[REQUIRED ACTION]
Output only the lines below from the one containing "Step 12: trans-Oct-2-enoyl-[acp]" to the one containing "Step 18: 3-Oxododecanoyl-[acp]", exactly as written, both ends kept.

[DATA IN THIS EXERCISE]
[Fatty acid biosynthesis, elongation (module M00083, complete in this genome)]
Step 1: Acetyl-[acyl-carrier protein] + Malonyl-[acyl-carrier protein] => Acetoacetyl-[acp]. Acetyl-[acyl-carrier protein] + Malonyl-[acyl-carrier protein] <=> Acetoacetyl-[acp] + CO2 + Acyl-carrier protein (R04355, EC 2.3.1.179, 2.3.1.85). Catalysed by fatty acid synthase, animal type: fasn (129708429); 3-oxoacyl-[acyl-carrier-protein] synthase II: oxsm (129712271).
Step 2: Acetoacetyl-[acp] <=> (3R)-3-Hydroxybutanoyl-[acyl-carrier protein]. (3R)-3-Hydroxybutanoyl-[acyl-carrier protein] + NADP+ <=> Acetoacetyl-[acp] + NADPH + H+ (R04533, EC 2.3.1.85). Catalysed by fatty acid synthase, animal type: fasn.
Step 3: (3R)-3-Hydroxybutanoyl-[acyl-carrier protein] <=> But-2-enoyl-[acyl-carrier protein]. (3R)-3-Hydroxybutanoyl-[acyl-carrier protein] <=> But-2-enoyl-[acyl-carrier protein] + H2O (R04428, EC 2.3.1.85, 4.2.1.-). Catalysed by fatty acid synthase, animal type: fasn; 3-hydroxyacyl-thioester dehydratase, animal type: 129704468.
Step 4: But-2-enoyl-[acyl-carrier protein] <=> Butyryl-[acp]. Butyryl-[acp] + NADP+ <=> But-2-enoyl-[acyl-carrier protein] + NADPH + H+ (R04430, EC 2.3.1.85, 1.3.1.-). Catalysed by fatty acid synthase, animal type: fasn; mitochondrial enoyl-[acyl-carrier protein] reductase / trans-2-enoyl-CoA reductase: mecr (129709888).
Step 5: Butyryl-[acp] + Malonyl-[acyl-carrier protein] => 3-Oxohexanoyl-[acp]. Butyryl-[acp] + Malonyl-[acyl-carrier protein] <=> 3-Oxohexanoyl-[acp] + CO2 + Acyl-carrier protein (R04952, EC 2.3.1.179, 2.3.1.85). Catalysed by fatty acid synthase, animal type: fasn; 3-oxoacyl-[acyl-carrier-protein] synthase II: oxsm.
Step 6: 3-Oxohexanoyl-[acp] <=> (3R)-3-Hydroxyhexanoyl-[acyl-carrier protein]. (3R)-3-Hydroxyhexanoyl-[acyl-carrier protein] + NADP+ <=> 3-Oxohexanoyl-[acp] + NADPH + H+ (R04953, EC 2.3.1.85). Catalysed by fatty acid synthase, animal type: fasn.
Step 7: (3R)-3-Hydroxyhexanoyl-[acyl-carrier protein] <=> trans-Hex-2-enoyl-[acp]. (3R)-3-Hydroxyhexanoyl-[acyl-carrier protein] <=> trans-Hex-2-enoyl-[acp] + H2O (R04954, EC 2.3.1.85, 4.2.1.-). Catalysed by fatty acid synthase, animal type: fasn; 3-hydroxyacyl-thioester dehydratase, animal type: 129704468.
Step 8: trans-Hex-2-enoyl-[acp] <=> Hexanoyl-[acp]. Hexanoyl-[acp] + NADP+ <=> trans-Hex-2-enoyl-[acp] + NADPH + H+ (R04956, EC 2.3.1.85, 1.3.1.-). Catalysed by fatty acid synthase, animal type: fasn; mitochondrial enoyl-[acyl-carrier protein] reductase / trans-2-enoyl-CoA reductase: mecr.
Step 9: Hexanoyl-[acp] + Malonyl-[acyl-carrier protein] => 3-Oxooctanoyl-[acp]. Hexanoyl-[acp] + Malonyl-[acyl-carrier protein] <=> 3-Oxooctanoyl-[acp] + CO2 + Acyl-carrier protein (R04957, EC 2.3.1.179, 2.3.1.85). Catalysed by fatty acid synthase, animal type: fasn; 3-oxoacyl-[acyl-carrier-protein] synthase II: oxsm.
Step 10: 3-Oxooctanoyl-[acp] <=> (3R)-3-Hydroxyoctanoyl-[acyl-carrier protein]. (3R)-3-Hydroxyoctanoyl-[acyl-carrier protein] + NADP+ <=> 3-Oxooctanoyl-[acp] + NADPH + H+ (R04536, EC 2.3.1.85). Catalysed by fatty acid synthase, animal type: fasn.
Step 11: (3R)-3-Hydroxyoctanoyl-[acyl-carrier protein] <=> trans-Oct-2-enoyl-[acp]. (3R)-3-Hydroxyoctanoyl-[acyl-carrier protein] <=> trans-Oct-2-enoyl-[acp] + H2O (R04537, EC 2.3.1.85, 4.2.1.-). Catalysed by fatty acid synthase, animal type: fasn; 3-hydroxyacyl-thioester dehydratase, animal type: 129704468.
Step 12: trans-Oct-2-enoyl-[acp] <=> Octanoyl-[acp]. Octanoyl-[acp] + NADP+ <=> trans-Oct-2-enoyl-[acp] + NADPH + H+ (R04959, EC 2.3.1.85, 1.3.1.-). Catalysed by fatty acid synthase, animal type: fasn; mitochondrial enoyl-[acyl-carrier protein] reductase / trans-2-enoyl-CoA reductase: mecr.
Step 13: Octanoyl-[acp] + Malonyl-[acyl-carrier protein] => 3-Oxodecanoyl-[acp]. Octanoyl-[acp] + Malonyl-[acyl-carrier protein] <=> 3-Oxodecanoyl-[acp] + CO2 + Acyl-carrier protein (R04960, EC 2.3.1.179, 2.3.1.85). Catalysed by fatty acid synthase, animal type: fasn; 3-oxoacyl-[acyl-carrier-protein] synthase II: oxsm.
Step 14: 3-Oxodecanoyl-[acp] <=> (3R)-3-Hydroxydecanoyl-[acyl-carrier protein]. (3R)-3-Hydroxydecanoyl-[acyl-carrier protein] + NADP+ <=> 3-Oxodecanoyl-[acp] + NADPH (R04534, EC 2.3.1.85). Catalysed by fatty acid synthase, animal type: fasn.
Step 15: (3R)-3-Hydroxydecanoyl-[acyl-carrier protein] <=> trans-Dec-2-enoyl-[acp]. (3R)-3-Hydroxydecanoyl-[acyl-carrier protein] <=> trans-Dec-2-enoyl-[acp] + H2O (R04535, EC 2.3.1.85, 4.2.1.-). Catalysed by fatty acid synthase, animal type: fasn; 3-hydroxyacyl-thioester dehydratase, animal type: 129704468.
Step 16: trans-Dec-2-enoyl-[acp] <=> Decanoyl-[acp]. Decanoyl-[acp] + NADP+ <=> trans-Dec-2-enoyl-[acp] + NADPH + H+ (R04962, EC 2.3.1.85, 1.3.1.-). Catalysed by fatty acid synthase, animal type: fasn; mitochondrial enoyl-[acyl-carrier protein] reductase / trans-2-enoyl-CoA reductase: mecr.
Step 17: Decanoyl-[acp] + Malonyl-[acyl-carrier protein] => 3-Oxododecanoyl-[acp]. Decanoyl-[acp] + Malonyl-[acyl-carrier protein] <=> 3-Oxododecanoyl-[acp] + CO2 + Acyl-carrier protein (R04963, EC 2.3.1.179, 2.3.1.85). Catalysed by fatty acid synthase, animal type: fasn; 3-oxoacyl-[acyl-carrier-protein] synthase II: oxsm.
Step 18: 3-Oxododecanoyl-[acp] <=> (3R)-3-Hydroxydodecanoyl-[acyl-carrier protein]. (3R)-3-Hydroxydodecanoyl-[acyl-carrier protein] + NADP+ <=> 3-Oxododecanoyl-[acp] + NADPH + H+ (R04964, EC 2.3.1.85). Catalysed by fatty acid synthase, animal type: fasn.
Step 19: (3R)-3-Hydroxydodecanoyl-[acyl-carrier protein] <=> trans-Dodec-2-enoyl-[acp]. (3R)-3-Hydroxydodecanoyl-[acyl-carrier protein] <=> trans-Dodec-2-enoyl-[acp] + H2O (R04965, EC 2.3.1.85, 4.2.1.-). Catalysed by fatty acid synthase, animal type: fasn; 3-hydroxyacyl-thioester dehydratase, animal type: 129704468.
Step 20: trans-Dodec-2-enoyl-[acp] <=> Dodecanoyl-[acyl-carrier protein]. Dodecanoyl-[acyl-carrier protein] + NADP+ <=> trans-Dodec-2-enoyl-[acp] + NADPH + H+ (R04725, EC 2.3.1.85, 1.3.1.-). Catalysed by fatty acid synthase, animal type: fasn; mitochondrial enoyl-[acyl-carrier protein] reductase / trans-2-enoyl-CoA reductase: mecr.
Step 21: Dodecanoyl-[acyl-carrier protein] + Malonyl-[acyl-carrier protein] => 3-Oxotetradecanoyl-[acp]. Dodecanoyl-[acyl-carrier protein] + Malonyl-[acyl-carrier protein] <=> 3-Oxotetradecanoyl-[acp] + CO2 + Acyl-carrier protein (R04726, EC 2.3.1.179, 2.3.1.85). Catalysed by fatty acid synthase, animal type: fasn; 3-oxoacyl-[acyl-carrier-protein] synthase II: oxsm.
Step 22: 3-Oxotetradecanoyl-[acp] <=> (3R)-3-Hydroxytetradecanoyl-[acyl-carrier protein]. (3R)-3-Hydroxytetradecanoyl-[acyl-carrier protein] + NADP+ <=> 3-Oxotetradecanoyl-[acp] + NADPH + H+ (R04566, EC 2.3.1.85). Catalysed by fatty acid synthase, animal type: fasn.
Step 23: (3R)-3-Hydroxytetradecanoyl-[acyl-carrier protein] <=> trans-Tetradec-2-enoyl-[acp]. (3R)-3-Hydroxytetradecanoyl-[acyl-carrier protein] <=> trans-Tetradec-2-enoyl-[acp] + H2O (R04568, EC 2.3.1.85, 4.2.1.-). Catalysed by fatty acid synthase, animal type: fasn; 3-hydroxyacyl-thioester dehydratase, animal type: 129704468.
Step 24: trans-Tetradec-2-enoyl-[acp] <=> Tetradecanoyl-[acp]. Tetradecanoyl-[acp] + NADP+ <=> trans-Tetradec-2-enoyl-[acp] + NADPH + H+ (R04967, EC 2.3.1.85, 1.3.1.-). Catalysed by fatty acid synthase, animal type: fasn; mitochondrial enoyl-[acyl-carrier protein] reductase / trans-2-enoyl-CoA reductase: mecr.
Step 25: Tetradecanoyl-[acp] + Malonyl-[acyl-carrier protein] => 3-Oxohexadecanoyl-[acp]. Tetradecanoyl-[acp] + Malonyl-[acyl-carrier protein] <=> 3-Oxohexadecanoyl-[acp] + CO2 + Acyl-carrier protein (R04968, EC 2.3.1.179, 2.3.1.85). Catalysed by fatty acid synthase, animal type: fasn; 3-oxoacyl-[acyl-carrier-protein] synthase II: oxsm.
Step 26: 3-Oxohexadecanoyl-[acp] <=> (3R)-3-Hydroxypalmitoyl-[acyl-carrier protein]. (3R)-3-Hydroxypalmitoyl-[acyl-carrier protein] + NADP+ <=> 3-Oxohexadecanoyl-[acp] + NADPH + H+ (R04543, EC 2.3.1.85). Catalysed by fatty acid synthase, animal type: fasn.
Step 27: (3R)-3-Hydroxypalmitoyl-[acyl-carrier protein] <=> trans-Hexadec-2-enoyl-[acp]. (3R)-3-Hydroxypalmitoyl-[acyl-carrier protein] <=> trans-Hexadec-2-enoyl-[acp] + H2O (R04544, EC 2.3.1.85, 4.2.1.-). Catalysed by fatty acid synthase, animal type: fasn; 3-hydroxyacyl-thioester dehydratase, animal type: 129704468.
Step 28: trans-Hexadec-2-enoyl-[acp] <=> Hexadecanoyl-[acp]. Hexadecanoyl-[acp] + NADP+ <=> trans-Hexadec-2-enoyl-[acp] + NADPH + H+ (R04970, EC 2.3.1.85, 1.3.1.-). Catalysed by fatty acid synthase, animal type: fasn; mitochondrial enoyl-[acyl-carrier protein] reductase / trans-2-enoyl-CoA reductase: mecr.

[TASK SOLUTION]
Step 12: trans-Oct-2-enoyl-[acp] <=> Octanoyl-[acp]. Octanoyl-[acp] + NADP+ <=> trans-Oct-2-enoyl-[acp] + NADPH + H+ (R04959, EC 2.3.1.85, 1.3.1.-). Catalysed by fatty acid synthase, animal type: fasn; mitochondrial enoyl-[acyl-carrier protein] reductase / trans-2-enoyl-CoA reductase: mecr.
Step 13: Octanoyl-[acp] + Malonyl-[acyl-carrier protein] => 3-Oxodecanoyl-[acp]. Octanoyl-[acp] + Malonyl-[acyl-carrier protein] <=> 3-Oxodecanoyl-[acp] + CO2 + Acyl-carrier protein (R04960, EC 2.3.1.179, 2.3.1.85). Catalysed by fatty acid synthase, animal type: fasn; 3-oxoacyl-[acyl-carrier-protein] synthase II: oxsm.
Step 14: 3-Oxodecanoyl-[acp] <=> (3R)-3-Hydroxydecanoyl-[acyl-carrier protein]. (3R)-3-Hydroxydecanoyl-[acyl-carrier protein] + NADP+ <=> 3-Oxodecanoyl-[acp] + NADPH (R04534, EC 2.3.1.85). Catalysed by fatty acid synthase, animal type: fasn.
Step 15: (3R)-3-Hydroxydecanoyl-[acyl-carrier protein] <=> trans-Dec-2-enoyl-[acp]. (3R)-3-Hydroxydecanoyl-[acyl-carrier protein] <=> trans-Dec-2-enoyl-[acp] + H2O (R04535, EC 2.3.1.85, 4.2.1.-). Catalysed by fatty acid synthase, animal type: fasn; 3-hydroxyacyl-thioester dehydratase, animal type: 129704468.
Step 16: trans-Dec-2-enoyl-[acp] <=> Decanoyl-[acp]. Decanoyl-[acp] + NADP+ <=> trans-Dec-2-enoyl-[acp] + NADPH + H+ (R04962, EC 2.3.1.85, 1.3.1.-). Catalysed by fatty acid synthase, animal type: fasn; mitochondrial enoyl-[acyl-carrier protein] reductase / trans-2-enoyl-CoA reductase: mecr.
Step 17: Decanoyl-[acp] + Malonyl-[acyl-carrier protein] => 3-Oxododecanoyl-[acp]. Decanoyl-[acp] + Malonyl-[acyl-carrier protein] <=> 3-Oxododecanoyl-[acp] + CO2 + Acyl-carrier protein (R04963, EC 2.3.1.179, 2.3.1.85). Catalysed by fatty acid synthase, animal type: fasn; 3-oxoacyl-[acyl-carrier-protein] synthase II: oxsm.
Step 18: 3-Oxododecanoyl-[acp] <=> (3R)-3-Hydroxydodecanoyl-[acyl-carrier protein]. (3R)-3-Hydroxydodecanoyl-[acyl-carrier protein] + NADP+ <=> 3-Oxododecanoyl-[acp] + NADPH + H+ (R04964, EC 2.3.1.85). Catalysed by fatty acid synthase, animal type: fasn.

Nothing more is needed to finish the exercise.